What generic drugs have to do with “Hold My Hand” is not clear. But Lady Gaga was lucky that this fan was animated by antibiotics and not chainsaws.
Rock concerts have always inspired a small amount of inexplicable throwing. But the objects in the sky used to not be as dangerous as flying phones or metal bracelets. Tom Jones never worried about losing an eye to crotchless panties.
No one has ever hurled a VCR at Tom Jones.
I fear we will all become agoraphobic avoiding strangers. When I was a kid, spotting a unicorn was more likely than witnessing an adult behaving badly in public. Now you can’t buy milk without running into someone about to throw a tantrum. I’m already dreading the next time I fly. Airports are meltdown hubs.
I blame social media for this spike in antisocial behavior.
The madman who threw a phone at Bebe Rexha claimed that this was a TikTok trend. Why are we not surprised? Forget about banning TikTok for fear of China spying on us. We should ban TikTok because of the crazy trends that have inspired young people to shut each other up in the “blackout challenge.” Or bake chicken in NyQuil. Or break into houses to film the petrified owners. Or gobble up candy covered in liquid nitrogen. Or super glue vampire fangs onto their teeth. Or eat Tide pods. Or on and on and on…
During her Vegas residency last weekend, Adele upped the pitching trend.

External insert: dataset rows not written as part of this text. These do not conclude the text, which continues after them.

Gene lists read by software from the paper's tables and supplementary files (Rummagene). Names were converted to human gene symbols, whatever the organism studied; row order is not kept.

Genes (5): AXIN2, HOXB9, LEF1, LGR5, TBP
Column: 12915_2016_226_MOESM9_ESM.xlsx-Fig_S3B_first_exp_ND_40-Unnamed_1; 12915_2016_226_MOESM9_ESM.xlsx-Fig_S3B_first_exp_ND_40-Unnamed_25; 12915_2016_226_MOESM9_ESM.xlsx-Fig_S3B_second_exp_ND_40-Unnamed_8

Genes (6): AXIN2, HOXB9, LEF1, LGR5, MYC, TBP
Column: 12915_2016_226_MOESM9_ESM.xlsx-Fig_S3B_first_exp_ND_40-Unnamed_8

Genes (5): AXIN2, HOXB9, LEF1, LGR5, MYC
Column: 12915_2016_226_MOESM9_ESM.xlsx-Fig_S3B_Average-Unnamed_1

Paper: PMC4719581
Source: Rummagene, which extracts columns of genes from supplementary tables. Genes are given as human symbols even where the study used another organism, and not in the table's order.

Genes (7): ICAM1, IL6ST, TGFBR2, CD44, EPCAM, CXCR4, IL1R1
Column: fimmu-14-1099921.nxml--Target
Caption: treatment (NCT04729959), trials for metastatic breast cancer (NCT03135171), non-small lung cancer among others (NCT04940299, **Table 4**)  Potential off-label applications of drugs targeting molecules involved in the heterotypic CTCs interactionsIL6IL1Hyaluronic acidCXCL12TGFB1CAMsITGAM

Genes (5): ITGAM, IL1A, CXCL12, IL6, TGFB1
Column: fimmu-14-1099921.nxml--Target_ligand_s

Genes (12): EPCAM, IL6R, IL1R1, ICAM1, TGFBR2, CCR1, CDH1, NOTCH1, CD44, CXCR4, VCAM1, IL6ST
Column: fimmu-14-1099921.nxml--Gene_name

Genes (9): CXCR4, EPCAM, VCAM1, TGFBR2, NOTCH1, ICAM1, CD44, IL6R, CDH1
Column: fimmu-14-1099921.nxml--Gene_ID

Paper: PMC10050392
Paper: PMC3617196
Source: Rummagene, which extracts columns of genes from supplementary tables. Genes are given as human symbols even where the study used another organism, and not in the table's order.

Column: pcbi.1002963.s011.pdf-0-Gene; pcbi.1002963.pdf-1-Gene_Symbol
Caption: PGCs that were less abundant: PLTP, and ADIPOQ (Wilcoxon tests are shown in the **Table S3**)  Corroboration of the discovery results by a different statistical test. Comparison of p values calculated by the robust eBayes test (fifth column) used in the iTRAQ discovery and the Wilcoxon test (sixth column). Tests were based on iTRAQ data for the 5 identified candidate markers (6 AR versus 14 NR samples).(PDF)  Click here for additional data file
Genes (5): ADIPOQ, PLTP, CP, B2M, F10
Paper: PMC6912728
Source: Rummagene, which extracts columns of genes from supplementary tables. Genes are given as human symbols even where the study used another organism, and not in the table's order.

Column: cells-08-01372.nxml--Gene_Name
Caption: expression of FZDs in human lung mast cells was also confirmed using RNA sequencing (**Table 1**)  mRNA expression of the Wnt signaling system in human lung mast cells. mRNA was extracted from sorted human lung mast cells and RNAseq was performed. DESeq2 normalized counts of FZDs, DVL1-3, LRP5/6, and all 19 WNTs are shownFZD1FZD2FZD3FZD4FZD5FZD6FZD7FZD8FZD9FZD10DVL1DVL2DVL3LRP5LRP6WNT1WNT2WNT2BWNT3WNT3AWNT4WNT5AWNT5BWNT6WNT7AWNT7BWNT8AWNT8BWNT9AWNT9BWNT10AWNT10BWNT11WNT16
Genes (34): DVL1 DVL2 DVL3 FZD1 FZD10 FZD2 FZD3 FZD4 FZD5 FZD6 FZD7 FZD8 FZD9 LRP5 LRP6 WNT1 WNT10A WNT10B WNT11 WNT16 WNT2 WNT2B WNT3 WNT3A WNT4 WNT5A WNT5B WNT6 WNT7A WNT7B WNT8A WNT8B WNT9A WNT9B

“Have you noticed how people are forgetting about show etiquette right now?” she asked fans. “People just throwing shit on stage, have you seen them?”
Then Adele fired into the crowd with a T-shirt pistol.
Awesome. Now the artists are firing back. Before summer is over, someone will slap a glittery marble at Taylor Swift and she’ll pull a bazooka out of a guitar case.
Therefore, all concert halls must install protection nets around the stage.
Baseball stadiums do this to protect fans from foul balls. Concert venues should do it to protect singers from fans who are human dirty balls. Plexiglass might be better. But it can mess with the acoustics. A net is sonically porous and will drastically reduce the chance of Drake being seriously injured by a keychain moving at Mach 3.
We have to protect our singers before someone gets killed.
Performing live is stressful enough without the threat of income.